• What you have to do
Find the line holding "Column: Table_3.xlsx-C13-gene" in the entries below. Give it again exactly, along with every line after it up to and including the line holding "Caption: in just".

• Material supplied
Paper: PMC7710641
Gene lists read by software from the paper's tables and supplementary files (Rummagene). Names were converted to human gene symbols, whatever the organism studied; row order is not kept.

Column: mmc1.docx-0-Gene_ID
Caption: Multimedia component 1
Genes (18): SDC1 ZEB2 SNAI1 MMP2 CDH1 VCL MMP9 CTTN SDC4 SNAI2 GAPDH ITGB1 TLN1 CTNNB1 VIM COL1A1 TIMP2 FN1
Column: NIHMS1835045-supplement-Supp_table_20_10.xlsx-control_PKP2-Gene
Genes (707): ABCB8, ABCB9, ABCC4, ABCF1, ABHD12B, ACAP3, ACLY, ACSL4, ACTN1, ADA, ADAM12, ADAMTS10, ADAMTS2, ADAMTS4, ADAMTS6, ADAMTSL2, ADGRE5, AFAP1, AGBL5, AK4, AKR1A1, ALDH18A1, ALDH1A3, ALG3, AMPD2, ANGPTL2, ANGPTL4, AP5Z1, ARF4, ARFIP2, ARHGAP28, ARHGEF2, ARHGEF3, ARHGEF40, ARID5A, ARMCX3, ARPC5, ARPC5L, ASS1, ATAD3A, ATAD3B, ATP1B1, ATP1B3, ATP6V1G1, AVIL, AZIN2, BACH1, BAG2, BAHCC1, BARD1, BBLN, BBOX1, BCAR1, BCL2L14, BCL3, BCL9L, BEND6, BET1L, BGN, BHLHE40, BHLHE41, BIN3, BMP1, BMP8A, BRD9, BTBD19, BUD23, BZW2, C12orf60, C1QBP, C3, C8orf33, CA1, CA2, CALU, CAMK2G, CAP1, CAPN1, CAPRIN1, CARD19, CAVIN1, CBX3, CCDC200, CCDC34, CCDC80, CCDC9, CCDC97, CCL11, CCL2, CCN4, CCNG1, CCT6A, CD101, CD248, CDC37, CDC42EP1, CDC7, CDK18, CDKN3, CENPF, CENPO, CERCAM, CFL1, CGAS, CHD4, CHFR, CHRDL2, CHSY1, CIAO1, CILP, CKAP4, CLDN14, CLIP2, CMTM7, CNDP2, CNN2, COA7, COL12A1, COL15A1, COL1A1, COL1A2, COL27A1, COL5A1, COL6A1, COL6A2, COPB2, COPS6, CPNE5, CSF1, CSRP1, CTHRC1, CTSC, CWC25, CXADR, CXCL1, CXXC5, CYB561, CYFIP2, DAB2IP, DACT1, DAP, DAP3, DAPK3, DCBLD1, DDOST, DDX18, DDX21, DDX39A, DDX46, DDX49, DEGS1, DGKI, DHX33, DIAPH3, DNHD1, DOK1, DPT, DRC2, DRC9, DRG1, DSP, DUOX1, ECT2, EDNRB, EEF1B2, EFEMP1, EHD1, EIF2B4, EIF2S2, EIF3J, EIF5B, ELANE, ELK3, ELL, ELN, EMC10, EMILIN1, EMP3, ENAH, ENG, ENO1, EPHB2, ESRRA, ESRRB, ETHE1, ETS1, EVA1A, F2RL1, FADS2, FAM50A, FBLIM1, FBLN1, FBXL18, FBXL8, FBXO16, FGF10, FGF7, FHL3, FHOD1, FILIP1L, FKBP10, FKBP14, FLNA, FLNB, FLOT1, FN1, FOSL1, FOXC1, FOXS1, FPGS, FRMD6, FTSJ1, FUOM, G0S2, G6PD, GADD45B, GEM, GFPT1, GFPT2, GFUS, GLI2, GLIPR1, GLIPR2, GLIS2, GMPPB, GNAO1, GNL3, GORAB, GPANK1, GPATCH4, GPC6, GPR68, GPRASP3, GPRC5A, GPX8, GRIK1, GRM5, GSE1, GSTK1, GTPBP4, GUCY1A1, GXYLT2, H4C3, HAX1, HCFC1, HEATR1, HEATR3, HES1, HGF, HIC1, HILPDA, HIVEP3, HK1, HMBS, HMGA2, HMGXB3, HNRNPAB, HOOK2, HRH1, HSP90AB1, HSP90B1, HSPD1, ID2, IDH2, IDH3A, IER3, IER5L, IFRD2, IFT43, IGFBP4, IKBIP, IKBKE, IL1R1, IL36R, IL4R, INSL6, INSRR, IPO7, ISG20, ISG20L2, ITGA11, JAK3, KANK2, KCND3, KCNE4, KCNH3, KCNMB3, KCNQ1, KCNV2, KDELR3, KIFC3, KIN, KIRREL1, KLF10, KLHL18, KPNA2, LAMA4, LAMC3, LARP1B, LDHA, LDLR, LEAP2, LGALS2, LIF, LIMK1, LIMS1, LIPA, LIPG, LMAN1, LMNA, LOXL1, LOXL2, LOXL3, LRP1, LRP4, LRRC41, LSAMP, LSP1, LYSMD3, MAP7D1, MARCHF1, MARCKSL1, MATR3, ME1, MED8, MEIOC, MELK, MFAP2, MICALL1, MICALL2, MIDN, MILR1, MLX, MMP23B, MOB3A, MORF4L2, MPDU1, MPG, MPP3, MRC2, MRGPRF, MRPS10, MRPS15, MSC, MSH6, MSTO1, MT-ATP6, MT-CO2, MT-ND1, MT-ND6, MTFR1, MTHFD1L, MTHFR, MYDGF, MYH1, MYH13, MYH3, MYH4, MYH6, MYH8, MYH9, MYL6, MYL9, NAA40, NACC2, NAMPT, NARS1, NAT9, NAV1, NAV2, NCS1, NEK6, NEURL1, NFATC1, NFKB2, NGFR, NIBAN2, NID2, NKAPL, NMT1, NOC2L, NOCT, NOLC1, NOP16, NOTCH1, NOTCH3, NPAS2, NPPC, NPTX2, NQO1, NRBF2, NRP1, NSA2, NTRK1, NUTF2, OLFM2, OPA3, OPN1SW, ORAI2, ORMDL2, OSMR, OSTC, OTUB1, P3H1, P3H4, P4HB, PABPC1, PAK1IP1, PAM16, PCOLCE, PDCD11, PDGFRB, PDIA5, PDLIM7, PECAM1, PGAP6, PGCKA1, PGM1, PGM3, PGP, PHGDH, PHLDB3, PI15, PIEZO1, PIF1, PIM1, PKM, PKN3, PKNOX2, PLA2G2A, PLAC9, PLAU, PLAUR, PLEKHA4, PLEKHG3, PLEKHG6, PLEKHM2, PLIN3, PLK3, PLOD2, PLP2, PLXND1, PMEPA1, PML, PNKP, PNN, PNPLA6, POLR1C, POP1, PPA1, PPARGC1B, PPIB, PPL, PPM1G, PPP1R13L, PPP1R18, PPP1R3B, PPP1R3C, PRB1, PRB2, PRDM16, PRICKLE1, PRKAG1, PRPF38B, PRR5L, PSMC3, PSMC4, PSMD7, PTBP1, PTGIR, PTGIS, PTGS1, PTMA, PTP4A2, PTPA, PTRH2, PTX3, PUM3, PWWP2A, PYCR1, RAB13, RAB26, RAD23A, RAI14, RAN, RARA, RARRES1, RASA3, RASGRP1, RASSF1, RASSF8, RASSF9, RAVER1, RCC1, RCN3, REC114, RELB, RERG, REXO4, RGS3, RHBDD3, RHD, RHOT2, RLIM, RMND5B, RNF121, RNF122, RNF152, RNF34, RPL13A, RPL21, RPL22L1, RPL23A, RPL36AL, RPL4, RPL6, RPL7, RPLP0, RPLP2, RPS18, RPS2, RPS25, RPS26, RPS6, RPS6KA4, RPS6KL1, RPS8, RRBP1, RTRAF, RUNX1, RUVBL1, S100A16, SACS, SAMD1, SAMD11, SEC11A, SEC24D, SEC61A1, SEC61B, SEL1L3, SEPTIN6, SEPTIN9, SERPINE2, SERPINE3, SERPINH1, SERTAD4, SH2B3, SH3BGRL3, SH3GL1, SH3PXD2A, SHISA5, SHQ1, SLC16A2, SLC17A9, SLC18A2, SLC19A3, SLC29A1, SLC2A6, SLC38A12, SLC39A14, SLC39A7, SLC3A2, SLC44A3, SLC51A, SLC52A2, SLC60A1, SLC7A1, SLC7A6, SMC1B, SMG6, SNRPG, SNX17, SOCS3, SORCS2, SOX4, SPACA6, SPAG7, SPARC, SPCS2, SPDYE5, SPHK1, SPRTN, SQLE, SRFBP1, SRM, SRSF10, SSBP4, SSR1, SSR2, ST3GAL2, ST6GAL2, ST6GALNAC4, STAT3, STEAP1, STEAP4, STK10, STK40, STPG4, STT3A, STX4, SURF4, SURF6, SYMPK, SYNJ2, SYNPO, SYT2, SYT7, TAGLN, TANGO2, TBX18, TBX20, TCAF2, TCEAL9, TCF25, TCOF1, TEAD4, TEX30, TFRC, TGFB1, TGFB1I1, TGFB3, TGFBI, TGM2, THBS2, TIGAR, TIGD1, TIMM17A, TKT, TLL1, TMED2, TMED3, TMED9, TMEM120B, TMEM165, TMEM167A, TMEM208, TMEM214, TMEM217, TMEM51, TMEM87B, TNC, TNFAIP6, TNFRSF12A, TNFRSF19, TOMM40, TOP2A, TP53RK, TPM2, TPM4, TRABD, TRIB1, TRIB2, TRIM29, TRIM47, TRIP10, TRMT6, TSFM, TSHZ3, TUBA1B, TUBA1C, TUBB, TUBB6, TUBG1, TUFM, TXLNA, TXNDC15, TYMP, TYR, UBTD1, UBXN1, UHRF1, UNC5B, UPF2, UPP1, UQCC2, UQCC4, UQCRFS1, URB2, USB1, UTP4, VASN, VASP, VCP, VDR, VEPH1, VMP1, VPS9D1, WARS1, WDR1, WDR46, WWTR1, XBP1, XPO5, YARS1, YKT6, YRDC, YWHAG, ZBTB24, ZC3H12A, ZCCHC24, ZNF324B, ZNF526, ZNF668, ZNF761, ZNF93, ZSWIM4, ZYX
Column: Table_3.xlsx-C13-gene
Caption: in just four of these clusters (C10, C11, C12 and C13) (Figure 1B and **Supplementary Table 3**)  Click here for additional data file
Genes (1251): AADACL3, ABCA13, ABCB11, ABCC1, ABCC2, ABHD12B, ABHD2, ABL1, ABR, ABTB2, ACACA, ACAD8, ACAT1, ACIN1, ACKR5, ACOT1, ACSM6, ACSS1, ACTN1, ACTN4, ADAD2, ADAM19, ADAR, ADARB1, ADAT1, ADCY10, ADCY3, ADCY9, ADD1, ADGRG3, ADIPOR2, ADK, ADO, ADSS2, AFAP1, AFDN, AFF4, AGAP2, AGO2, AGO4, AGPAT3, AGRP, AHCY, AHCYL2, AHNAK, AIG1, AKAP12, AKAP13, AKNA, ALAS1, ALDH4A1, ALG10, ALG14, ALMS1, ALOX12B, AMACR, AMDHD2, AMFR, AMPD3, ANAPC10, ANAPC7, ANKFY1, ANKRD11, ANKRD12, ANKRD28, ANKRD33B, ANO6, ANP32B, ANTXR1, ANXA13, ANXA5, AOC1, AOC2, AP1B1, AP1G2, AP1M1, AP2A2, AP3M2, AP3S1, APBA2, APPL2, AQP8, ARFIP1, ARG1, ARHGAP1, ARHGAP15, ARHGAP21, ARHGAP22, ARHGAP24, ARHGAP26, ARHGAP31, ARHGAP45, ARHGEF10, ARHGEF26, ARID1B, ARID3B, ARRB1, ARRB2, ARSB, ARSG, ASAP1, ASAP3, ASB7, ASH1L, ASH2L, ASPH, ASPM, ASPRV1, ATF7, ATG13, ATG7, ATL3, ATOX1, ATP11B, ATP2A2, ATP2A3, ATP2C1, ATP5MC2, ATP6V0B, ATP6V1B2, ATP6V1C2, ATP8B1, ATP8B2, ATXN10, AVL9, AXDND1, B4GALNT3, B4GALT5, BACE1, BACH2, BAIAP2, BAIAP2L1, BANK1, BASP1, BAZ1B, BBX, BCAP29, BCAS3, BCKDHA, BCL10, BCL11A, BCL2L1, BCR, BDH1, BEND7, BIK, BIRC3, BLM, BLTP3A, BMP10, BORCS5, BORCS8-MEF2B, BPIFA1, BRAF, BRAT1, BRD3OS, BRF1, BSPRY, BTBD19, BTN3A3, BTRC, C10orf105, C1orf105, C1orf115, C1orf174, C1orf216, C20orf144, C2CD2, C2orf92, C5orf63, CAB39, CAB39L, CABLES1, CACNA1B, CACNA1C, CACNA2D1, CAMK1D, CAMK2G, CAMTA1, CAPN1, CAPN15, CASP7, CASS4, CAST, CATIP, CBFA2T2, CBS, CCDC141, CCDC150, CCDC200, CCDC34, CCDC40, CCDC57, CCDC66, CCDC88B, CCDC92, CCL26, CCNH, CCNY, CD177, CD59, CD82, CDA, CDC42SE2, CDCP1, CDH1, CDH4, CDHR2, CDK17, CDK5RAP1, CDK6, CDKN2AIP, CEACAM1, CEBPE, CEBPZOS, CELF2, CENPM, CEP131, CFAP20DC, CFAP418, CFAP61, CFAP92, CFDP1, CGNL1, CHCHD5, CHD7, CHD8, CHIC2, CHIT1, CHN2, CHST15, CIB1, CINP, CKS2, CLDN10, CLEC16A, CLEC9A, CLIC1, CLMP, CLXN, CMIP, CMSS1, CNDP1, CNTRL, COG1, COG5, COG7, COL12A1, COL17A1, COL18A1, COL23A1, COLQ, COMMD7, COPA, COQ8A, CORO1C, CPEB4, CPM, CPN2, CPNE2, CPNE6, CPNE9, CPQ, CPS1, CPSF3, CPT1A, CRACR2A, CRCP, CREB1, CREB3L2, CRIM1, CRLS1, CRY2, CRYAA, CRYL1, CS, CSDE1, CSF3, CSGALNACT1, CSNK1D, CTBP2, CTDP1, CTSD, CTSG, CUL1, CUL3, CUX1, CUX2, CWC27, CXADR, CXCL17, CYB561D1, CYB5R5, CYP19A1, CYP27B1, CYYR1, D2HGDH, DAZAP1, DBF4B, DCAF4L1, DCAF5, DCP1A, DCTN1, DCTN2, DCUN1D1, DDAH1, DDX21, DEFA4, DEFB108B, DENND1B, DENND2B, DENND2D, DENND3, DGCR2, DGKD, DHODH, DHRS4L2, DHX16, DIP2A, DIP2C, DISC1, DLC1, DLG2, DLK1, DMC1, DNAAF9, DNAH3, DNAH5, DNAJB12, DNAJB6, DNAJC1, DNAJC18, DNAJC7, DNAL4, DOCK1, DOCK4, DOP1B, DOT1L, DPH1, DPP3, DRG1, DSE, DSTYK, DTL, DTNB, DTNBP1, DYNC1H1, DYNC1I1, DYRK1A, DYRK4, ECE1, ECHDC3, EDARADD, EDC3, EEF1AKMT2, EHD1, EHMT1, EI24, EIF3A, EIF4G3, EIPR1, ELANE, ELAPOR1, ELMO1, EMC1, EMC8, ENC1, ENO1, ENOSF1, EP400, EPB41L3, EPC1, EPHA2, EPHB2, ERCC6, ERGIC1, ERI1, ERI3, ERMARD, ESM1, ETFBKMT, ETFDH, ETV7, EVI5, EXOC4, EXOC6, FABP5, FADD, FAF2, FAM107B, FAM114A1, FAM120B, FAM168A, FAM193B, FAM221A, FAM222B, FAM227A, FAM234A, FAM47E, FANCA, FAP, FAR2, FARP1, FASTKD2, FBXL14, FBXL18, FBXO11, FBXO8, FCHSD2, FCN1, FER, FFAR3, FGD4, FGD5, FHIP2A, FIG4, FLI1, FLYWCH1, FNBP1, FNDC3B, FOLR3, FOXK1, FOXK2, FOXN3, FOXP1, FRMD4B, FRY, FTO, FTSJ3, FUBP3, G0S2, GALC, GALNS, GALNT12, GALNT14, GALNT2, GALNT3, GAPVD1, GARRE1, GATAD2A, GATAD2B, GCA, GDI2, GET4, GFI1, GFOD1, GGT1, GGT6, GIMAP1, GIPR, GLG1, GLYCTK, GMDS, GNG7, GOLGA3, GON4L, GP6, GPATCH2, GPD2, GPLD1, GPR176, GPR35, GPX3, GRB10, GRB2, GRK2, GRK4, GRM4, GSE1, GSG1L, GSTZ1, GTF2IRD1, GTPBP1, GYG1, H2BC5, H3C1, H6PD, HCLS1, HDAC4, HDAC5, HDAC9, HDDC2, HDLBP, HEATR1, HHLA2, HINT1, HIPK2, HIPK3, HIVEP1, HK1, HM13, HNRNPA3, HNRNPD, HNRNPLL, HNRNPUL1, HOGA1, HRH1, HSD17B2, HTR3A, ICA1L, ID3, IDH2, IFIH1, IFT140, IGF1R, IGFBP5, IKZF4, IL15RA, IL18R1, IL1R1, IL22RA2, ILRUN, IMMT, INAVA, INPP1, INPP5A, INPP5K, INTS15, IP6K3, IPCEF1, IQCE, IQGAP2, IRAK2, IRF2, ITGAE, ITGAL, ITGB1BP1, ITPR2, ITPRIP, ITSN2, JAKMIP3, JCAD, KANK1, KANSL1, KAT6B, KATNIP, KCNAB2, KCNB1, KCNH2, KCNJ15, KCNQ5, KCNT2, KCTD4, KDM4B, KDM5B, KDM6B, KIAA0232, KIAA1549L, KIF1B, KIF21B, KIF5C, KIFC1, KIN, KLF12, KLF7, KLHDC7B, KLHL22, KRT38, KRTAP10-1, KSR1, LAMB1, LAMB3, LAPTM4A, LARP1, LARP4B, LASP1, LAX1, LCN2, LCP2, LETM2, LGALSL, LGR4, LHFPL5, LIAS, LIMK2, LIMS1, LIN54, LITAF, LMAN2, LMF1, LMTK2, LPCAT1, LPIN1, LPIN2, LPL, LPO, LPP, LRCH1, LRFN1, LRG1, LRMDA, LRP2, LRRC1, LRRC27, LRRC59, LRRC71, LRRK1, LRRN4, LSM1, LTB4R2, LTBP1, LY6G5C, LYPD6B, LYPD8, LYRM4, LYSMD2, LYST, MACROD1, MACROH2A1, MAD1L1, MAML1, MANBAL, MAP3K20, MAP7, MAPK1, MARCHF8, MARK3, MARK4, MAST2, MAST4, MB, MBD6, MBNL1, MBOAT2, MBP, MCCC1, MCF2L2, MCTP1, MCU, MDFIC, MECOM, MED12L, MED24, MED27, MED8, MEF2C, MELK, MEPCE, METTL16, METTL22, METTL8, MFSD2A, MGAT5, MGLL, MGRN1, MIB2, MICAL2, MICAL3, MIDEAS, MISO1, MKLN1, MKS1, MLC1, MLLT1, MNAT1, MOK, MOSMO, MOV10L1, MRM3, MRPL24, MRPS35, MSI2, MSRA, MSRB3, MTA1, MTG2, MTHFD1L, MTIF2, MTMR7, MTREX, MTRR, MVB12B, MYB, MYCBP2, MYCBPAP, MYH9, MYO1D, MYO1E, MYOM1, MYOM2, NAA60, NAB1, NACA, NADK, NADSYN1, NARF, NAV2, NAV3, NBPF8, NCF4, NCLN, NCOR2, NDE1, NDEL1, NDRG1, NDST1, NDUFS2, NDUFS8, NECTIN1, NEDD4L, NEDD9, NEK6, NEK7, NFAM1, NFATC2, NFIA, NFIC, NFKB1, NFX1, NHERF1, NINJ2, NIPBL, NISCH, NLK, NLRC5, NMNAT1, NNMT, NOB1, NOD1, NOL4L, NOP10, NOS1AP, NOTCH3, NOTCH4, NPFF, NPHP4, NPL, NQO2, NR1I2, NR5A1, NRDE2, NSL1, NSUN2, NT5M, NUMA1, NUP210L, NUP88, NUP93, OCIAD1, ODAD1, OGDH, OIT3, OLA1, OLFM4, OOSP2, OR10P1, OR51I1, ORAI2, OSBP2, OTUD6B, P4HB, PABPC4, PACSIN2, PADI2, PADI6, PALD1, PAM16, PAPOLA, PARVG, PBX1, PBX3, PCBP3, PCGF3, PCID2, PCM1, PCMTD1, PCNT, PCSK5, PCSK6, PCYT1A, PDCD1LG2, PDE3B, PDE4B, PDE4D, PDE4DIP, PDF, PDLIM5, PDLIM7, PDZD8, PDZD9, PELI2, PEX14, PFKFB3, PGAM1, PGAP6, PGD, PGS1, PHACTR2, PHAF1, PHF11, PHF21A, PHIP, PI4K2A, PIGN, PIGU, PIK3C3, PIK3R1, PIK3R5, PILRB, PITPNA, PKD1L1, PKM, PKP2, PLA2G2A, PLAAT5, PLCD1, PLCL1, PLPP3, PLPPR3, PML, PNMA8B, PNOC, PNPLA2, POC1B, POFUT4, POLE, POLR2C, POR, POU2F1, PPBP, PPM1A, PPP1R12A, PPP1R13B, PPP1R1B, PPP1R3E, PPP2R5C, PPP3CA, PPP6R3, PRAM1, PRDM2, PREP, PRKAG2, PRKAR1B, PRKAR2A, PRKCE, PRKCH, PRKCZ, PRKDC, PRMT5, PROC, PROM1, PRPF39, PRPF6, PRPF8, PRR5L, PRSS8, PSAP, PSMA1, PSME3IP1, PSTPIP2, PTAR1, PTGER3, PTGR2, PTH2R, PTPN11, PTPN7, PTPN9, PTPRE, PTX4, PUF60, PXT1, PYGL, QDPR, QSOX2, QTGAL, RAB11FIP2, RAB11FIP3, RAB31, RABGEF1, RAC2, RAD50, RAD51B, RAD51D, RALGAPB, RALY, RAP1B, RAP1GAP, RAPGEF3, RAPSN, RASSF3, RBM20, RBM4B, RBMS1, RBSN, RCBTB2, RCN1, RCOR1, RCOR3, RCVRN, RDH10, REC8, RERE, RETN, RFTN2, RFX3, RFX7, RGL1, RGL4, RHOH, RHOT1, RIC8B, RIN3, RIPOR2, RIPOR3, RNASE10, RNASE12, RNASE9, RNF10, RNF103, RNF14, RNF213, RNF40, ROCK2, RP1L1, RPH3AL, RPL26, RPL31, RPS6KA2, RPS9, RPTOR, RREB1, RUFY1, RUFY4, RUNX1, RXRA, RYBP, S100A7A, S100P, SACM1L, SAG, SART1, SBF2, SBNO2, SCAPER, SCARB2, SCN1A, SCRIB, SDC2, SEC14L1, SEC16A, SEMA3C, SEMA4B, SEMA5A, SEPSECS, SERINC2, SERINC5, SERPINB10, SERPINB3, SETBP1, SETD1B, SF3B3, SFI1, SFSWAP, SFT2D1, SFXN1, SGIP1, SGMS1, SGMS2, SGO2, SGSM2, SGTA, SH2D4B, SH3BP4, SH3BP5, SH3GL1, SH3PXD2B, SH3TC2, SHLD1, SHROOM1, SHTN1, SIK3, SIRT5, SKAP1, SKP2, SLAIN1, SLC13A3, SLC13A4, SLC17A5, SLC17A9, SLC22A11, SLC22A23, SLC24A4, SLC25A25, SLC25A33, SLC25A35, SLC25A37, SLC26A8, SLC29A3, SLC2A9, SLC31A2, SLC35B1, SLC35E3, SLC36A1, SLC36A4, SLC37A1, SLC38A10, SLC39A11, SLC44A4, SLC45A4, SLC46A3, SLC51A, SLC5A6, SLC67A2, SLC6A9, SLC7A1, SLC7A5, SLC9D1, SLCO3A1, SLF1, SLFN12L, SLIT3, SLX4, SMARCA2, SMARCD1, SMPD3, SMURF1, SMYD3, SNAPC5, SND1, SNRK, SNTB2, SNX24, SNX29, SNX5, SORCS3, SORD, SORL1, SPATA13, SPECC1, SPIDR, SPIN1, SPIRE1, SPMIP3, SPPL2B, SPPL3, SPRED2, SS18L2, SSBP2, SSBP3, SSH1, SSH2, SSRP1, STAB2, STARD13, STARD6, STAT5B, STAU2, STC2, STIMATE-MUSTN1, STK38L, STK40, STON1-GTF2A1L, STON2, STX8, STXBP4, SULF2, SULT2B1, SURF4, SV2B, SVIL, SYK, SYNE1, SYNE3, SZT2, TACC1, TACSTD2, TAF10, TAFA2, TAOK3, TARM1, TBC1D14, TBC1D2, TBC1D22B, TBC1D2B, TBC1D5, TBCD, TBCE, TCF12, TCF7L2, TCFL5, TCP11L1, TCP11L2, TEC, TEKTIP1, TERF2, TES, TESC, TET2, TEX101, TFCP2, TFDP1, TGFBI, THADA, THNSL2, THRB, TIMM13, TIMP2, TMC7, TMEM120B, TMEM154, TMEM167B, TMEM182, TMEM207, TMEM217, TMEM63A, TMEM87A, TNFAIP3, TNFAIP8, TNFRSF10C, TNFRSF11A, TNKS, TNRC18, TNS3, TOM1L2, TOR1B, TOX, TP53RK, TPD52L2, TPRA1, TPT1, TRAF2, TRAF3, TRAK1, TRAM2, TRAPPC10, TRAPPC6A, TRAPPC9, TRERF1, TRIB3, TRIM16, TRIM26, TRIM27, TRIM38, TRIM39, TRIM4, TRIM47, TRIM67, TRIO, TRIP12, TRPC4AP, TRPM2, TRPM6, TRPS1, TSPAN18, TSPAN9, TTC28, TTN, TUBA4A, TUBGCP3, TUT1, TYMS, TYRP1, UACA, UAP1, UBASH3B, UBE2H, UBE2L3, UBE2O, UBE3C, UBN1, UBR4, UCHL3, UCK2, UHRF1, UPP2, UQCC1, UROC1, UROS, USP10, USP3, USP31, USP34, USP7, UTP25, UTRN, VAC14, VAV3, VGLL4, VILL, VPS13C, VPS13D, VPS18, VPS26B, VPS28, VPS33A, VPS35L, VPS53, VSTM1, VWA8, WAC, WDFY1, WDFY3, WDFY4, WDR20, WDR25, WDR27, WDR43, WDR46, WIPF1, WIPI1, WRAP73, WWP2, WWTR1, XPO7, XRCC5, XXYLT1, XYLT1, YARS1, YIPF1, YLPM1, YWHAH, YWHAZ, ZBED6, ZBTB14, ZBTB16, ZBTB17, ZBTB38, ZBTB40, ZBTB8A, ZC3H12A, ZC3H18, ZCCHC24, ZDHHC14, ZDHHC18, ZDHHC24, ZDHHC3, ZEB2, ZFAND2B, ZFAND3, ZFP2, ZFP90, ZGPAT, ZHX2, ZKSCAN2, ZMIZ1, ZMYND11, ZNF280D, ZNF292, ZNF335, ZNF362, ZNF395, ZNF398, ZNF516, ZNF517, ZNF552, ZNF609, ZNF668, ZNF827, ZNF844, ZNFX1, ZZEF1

• Response area
Column: Table_3.xlsx-C13-gene
Caption: in just four of these clusters (C10, C11, C12 and C13) (Figure 1B and **Supplementary Table 3**)  Click here for additional data file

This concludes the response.